* **What the exercise asks**
The response must contain the complete data, printed exactly.

[Dataset excerpts]
· · ·

Iron uptake and metabolism in an organism or community that the file does not name
Subsystem of SRR9219936.asm1 (Gibbons-Lab/2021_microbiome_course_data), a genome-scale metabolic model of an organism or community that the file does not name. It holds 7 reactions and 8 genes.
The model file names no subsystems; reactions are grouped by the subsystem or pathway that their identifiers have in BiGG, VMH, KEGG or MetaCyc.

1. Iron transport from ferric dicitrate via ABC system  periplasm
   ATP [cytosol] + Fe(III)dicitrate [periplasm] + H2O [cytosol] => ADP [cytosol] + Fe(III)dicitrate [cytosol] + H+ [cytosol] + Phosphate [cytosol]
   Genes: k141_1209_214 or (k141_1209_56 and k141_1625_86)

2. Ferric dicitrate chelation
   2 Citrate + Iron (Fe3+) <=> Fe(III)dicitrate  (cytosol)
   Genes: spontaneous

3. Ferric dicitrate reductase  fmn
   2 Fe(III)dicitrate + Reduced FMN => 4 Citrate + 2 Fe2+ + FMN C17H19N4O9P + 2 H+  (cytosol)
   Genes: k141_6_73

4. Ferrypioverdine  Pputida specific  Ton dependent transport
   Ferrypyoverdine P putida KT2440 specific [extracellular space] + H+ [periplasm] => Ferrypyoverdine P putida KT2440 specific [periplasm] + H+ [cytosol]
   Genes: k141_1421_67 and k141_1421_68 and k141_539_39

5. Ferrypyoverdine  dissociation reduction  Pputida specific
   2 Ferrypyoverdine P putida KT2440 specific + Reduced pyrroloquinoline-quinone <=> 2 Fe2+ + 2 H+ + Pyrroloquinoline-quinone + 2 Pyoverdine P putida specific  (periplasm)

6. Pyoverdine export system
   ATP [cytosol] + H2O [cytosol] + Pyoverdine P putida specific [periplasm] => ADP [cytosol] + H+ [cytosol] + Phosphate [cytosol] + Pyoverdine P putida specific [extracellular space]
   Genes: k141_308_5

7. Ferripyoverdine complex formation  P putida KT2440 specific
   Iron (Fe3+) + Pyoverdine P putida specific <=> Ferrypyoverdine P putida KT2440 specific  (extracellular space)
   Genes: spontaneous

Genes: k141_1209_214, k141_1209_56, k141_1625_86, k141_6_73, k141_1421_67, k141_1421_68, k141_539_39, k141_308_5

· · ·

* **Your response**
Iron uptake and metabolism in an organism or community that the file does not name
Subsystem of SRR9219936.asm1 (Gibbons-Lab/2021_microbiome_course_data), a genome-scale metabolic model of an organism or community that the file does not name. It holds 7 reactions and 8 genes.
The model file names no subsystems; reactions are grouped by the subsystem or pathway that their identifiers have in BiGG, VMH, KEGG or MetaCyc.

1. Iron transport from ferric dicitrate via ABC system  periplasm
   ATP [cytosol] + Fe(III)dicitrate [periplasm] + H2O [cytosol] => ADP [cytosol] + Fe(III)dicitrate [cytosol] + H+ [cytosol] + Phosphate [cytosol]
   Genes: k141_1209_214 or (k141_1209_56 and k141_1625_86)

2. Ferric dicitrate chelation
   2 Citrate + Iron (Fe3+) <=> Fe(III)dicitrate  (cytosol)
   Genes: spontaneous

3. Ferric dicitrate reductase  fmn
   2 Fe(III)dicitrate + Reduced FMN => 4 Citrate + 2 Fe2+ + FMN C17H19N4O9P + 2 H+  (cytosol)
   Genes: k141_6_73

4. Ferrypioverdine  Pputida specific  Ton dependent transport
   Ferrypyoverdine P putida KT2440 specific [extracellular space] + H+ [periplasm] => Ferrypyoverdine P putida KT2440 specific [periplasm] + H+ [cytosol]
   Genes: k141_1421_67 and k141_1421_68 and k141_539_39

5. Ferrypyoverdine  dissociation reduction  Pputida specific
   2 Ferrypyoverdine P putida KT2440 specific + Reduced pyrroloquinoline-quinone <=> 2 Fe2+ + 2 H+ + Pyrroloquinoline-quinone + 2 Pyoverdine P putida specific  (periplasm)

6. Pyoverdine export system
   ATP [cytosol] + H2O [cytosol] + Pyoverdine P putida specific [periplasm] => ADP [cytosol] + H+ [cytosol] + Phosphate [cytosol] + Pyoverdine P putida specific [extracellular space]
   Genes: k141_308_5

7. Ferripyoverdine complex formation  P putida KT2440 specific
   Iron (Fe3+) + Pyoverdine P putida specific <=> Ferrypyoverdine P putida KT2440 specific  (extracellular space)
   Genes: spontaneous

Genes: k141_1209_214, k141_1209_56, k141_1625_86, k141_6_73, k141_1421_67, k141_1421_68, k141_539_39, k141_308_5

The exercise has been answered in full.